Vagneur: The teacher
Two of us, trapped by circumstances beyond our control, stood looking at each other, one unaware of the life-threatening condition she was in and the other worried about the fresh stitches in his recently repaired, partially torn Achilles tendon.
“Just watch the cow,” my dad had said. “I’ve doctored her up, but if she goes down, run over to the house and get me. I’ve gotta get some supper and a quick nap.”
“But Dad, I can’t run — my stitches. Is there anything else I can do?”
“Yeah, if you want you can take that hunting knife hanging over there along the wall and plunge it into her left haunch, up high, letting the built-up gases in her stomach come out. It’s up to you.”
And he left me there with two choices, in a freezing-cold barn, a dim kerosene lantern burning over my head, the night outside as black as the sense of unfair responsibility that hung in the air and surrounded me like a cloak of futility. At my insistence, Dad had left his border collie, Wolf, behind for company, but the instinctual pull of evolutionary power through countless millennia was too strong, and Wolf could not forsake his allegiance to my father, and soon he silently slipped away through a crack in the barn door.

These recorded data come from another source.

Organism: Homo sapiens
Source: Gene Ontology annotations
Aspect: biological process
Evidence codes: IBA biological aspect of ancestor; IDA direct assay; IEA electronic annotation

Genes annotated directly (5):
- NAGA (alpha-N-acetylgalactosaminidase): involved in, IDA PMID:19683538
- GBA3 (glucosylceramidase beta 3 (gene/pseudogene)): involved in, IEA
- ENOSF1 (enolase superfamily member 1): involved in, IDA PMID:24697329; IEA; IBA
- AMY2A (amylase alpha 2A): involved in, IDA PMID:10769135
- CTBS (chitobiase): involved in, IDA PMID:16115860; IEA

Further genes annotated to more specific terms (105):
ADCY10, ADPGK, AGL, AKR1E2, ALDOA, ALDOB, ALDOC, ATG12, ATG2A, ATG2B, ATG3, BPGM, DHDH, ENO1, ENO2, ENO3, ENO4, FOXK1, FOXK2, FUT1, FUT2, FUT4, FUT5, FUT6, FUT7,
FUT8, FUT9, GAA, GABARAPL1, GALE, GALK1, GALM, GALT, GAPDH, GAPDHS, GCK, GK, GK2, GK3, GK5, GLB1, GLB1L, GLB1L2, GLB1L3, GLYCTK, GPD2, GPI, HK1, HK2, HK3,
HKDC1, HSD17B14, LCT, LDHA, LRP5, MAN2B2, MAN2C1, MANBA, MGAM, MGAM2, MPI, NEU1, NEU2, NEU3, NEU4, NUDT5, PFKFB1, PFKFB2, PFKFB3, PFKFB4, PFKL, PFKM, PFKP, PGAM1, PGAM2,
PGAM4, PGK1, PGK2, PGM1, PGM2, PHKA1, PHKB, PHKG1, PHKG2, PKLR, PKM, POFUT3, PYGB, PYGL, PYGM, RB1CC1, RBKS, SI, SORD, STBD1, TKFC, TKTL1, TPI1, TREH, UCP2,
WDR45, WDR45B, WIPI1, WIPI2, XYLB

GO term: carbohydrate catabolic process
The chemical reactions and pathways resulting in the breakdown of carbohydrates, any of a group of organic compounds based of the general formula Cx(H2O)y.
Identifier: GO:0016052
Synonyms: carbohydrate breakdown; carbohydrate catabolism; carbohydrate degradation; catabolic carbohydrate metabolic process; catabolic carbohydrate metabolism
Parent terms: is a carbohydrate metabolic process; is a catabolic process
Child terms with annotated genes: polysaccharide catabolic process (24); glycolytic process (37); oligosaccharide catabolic process (14); alditol catabolic process (7); monosaccharide catabolic process (54)
Organism: Homo sapiens
Source: Enrichr library Metabolomics Workbench Metabolites 2022
Set type: enzymes and proteins linked to a metabolite
Resource: https://www.metabolomicsworkbench.org/

Genes (9):
ADCY10, ADCY2, ADCY3, ADCY4, ADCY5, ADCY6, ADCY7, ADCY8, ADCY9

Gene list: 3',5' Cyclic AMP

I was 9 years old, temporarily crippled as the result of a runaway folding chair dolly hitting me squarely above my left heel, ripping through the skin and about half of my Achilles. It was a Red Brick school-activity night of some kind, and while the parents did the dishes in the basement kitchen, we kids made havoc out of the gymnasium upstairs, spinning that dolly around like a game of “crack the whip” on ice. Tired, I had quit and was walking off the floor when struck from behind. Fortunately, Dr. Lewis’ office was directly across Bleeker Street, and patching me up got him out of helping with the cleanup.

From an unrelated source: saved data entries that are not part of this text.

Organism: Homo sapiens
Source: Harmonizome dataset GeneSigDB Published Gene Signatures
Set type: PubMedID
Association: gene-PubMedID associations by PubMedID of publication reporting gene signature
Measurement: association by data aggregation

Genes (8):
PAWR, PON2, TPM1, ARF5, EIF4EBP1, TRIM22, DEF6, GALNT3

Set: 15613351-Figure2
Study: PMID:15613351
Link: http://genesigdb.org/genesigdb/signaturedetail.jsp?signatureId=15613351-Figure2
Gene list: membrane biogenesis
Species: Homo sapiens
Database: Harmonizome dataset GO Biological Process Annotations 2025
Description: A cellular process that results in the biosynthesis of constituent macromolecules, assembly, and arrangement of constituent parts of a membrane. (Gene Ontology, GO_0044091)
Link: http://amigo.geneontology.org/amigo/term/GO:0044091
Set type: biological process
Association: gene-biological process associations from curated gene annotations
Measurement: association by literature curation

Genes (8):
ANK3 CLIP3 PEX16 PEX19 SERINC1 SPTBN1 TLCD1 TLCD2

The cow’s eyes bulged, and her tongue slacked out of her mouth; she was clearly suffering, the victim of severe gastrointestinal distress, brought on by what, no one could say. Maybe too much alfalfa in the hay, maybe something else, but my dad had been working feverishly to save her life, and now it seemed, at least for a while, I was the one responsible for her well-being.
Ranch kids have many unique opportunities to study animals up close, and I learned that cow from front to back. I studied her long eyelashes; the depth of her wary, unfocused gaze; the ballpark ratio of red to white hair on her now-distorted Hereford body. I watched as tiny bugs crawled over her coarse hide and ran my hand through the hair, both to comfort her and to attempt to dislodge the scurrying insects; studied her udder and could see that she’d had a calf suckling her. But mostly I studied the anatomy of her distended stomach and tried to determine, with certainty, the place I would thrust the knife, deep into the bloated, gas-filled rumen, if circumstances required.
And what else do little boys wonder about? The realization that a prolonged path to death is painful and ugly, but how attractive could salvation be with a 10-inch hunting knife stuck in your gut? Would my dad fall asleep and leave me out there all night? How cold do your feet have to get before they freeze? If I run and tear the catgut (or pig sinew) out of my stitched-up Achilles, will I ever get a second chance? Come on, cow, please, please stay on your feet. If you fall on your left side, you’re gonna die and it’ll be my fault. You goddam four-legged son of a bitch — get well, goddammit. Ranch kids learn to cuss at a young age because that’s what you do for lack of a better idea.
The cow lived, through no fault of mine, and over the years my dad and I went on to other escapades with cattle, many of them in the cold of dark winter nights, him showing me how it all was done. We helped first-calf heifers with their initial calving and removed afterbirth from recalcitrant uteruses. We rejoiced at easy and healthy births and did whatever else needed doing.
I’ve messed with cows all my life, and yet I wish I were as good at it as my dad. Working side by side with him or struggling on my own after he died, his world always seemed bigger, more graceful to me. Sometimes I still see myself in that long-ago barn, watching a bloated cow unknowingly bargain with death while I stood and watched, pondering impossible choices.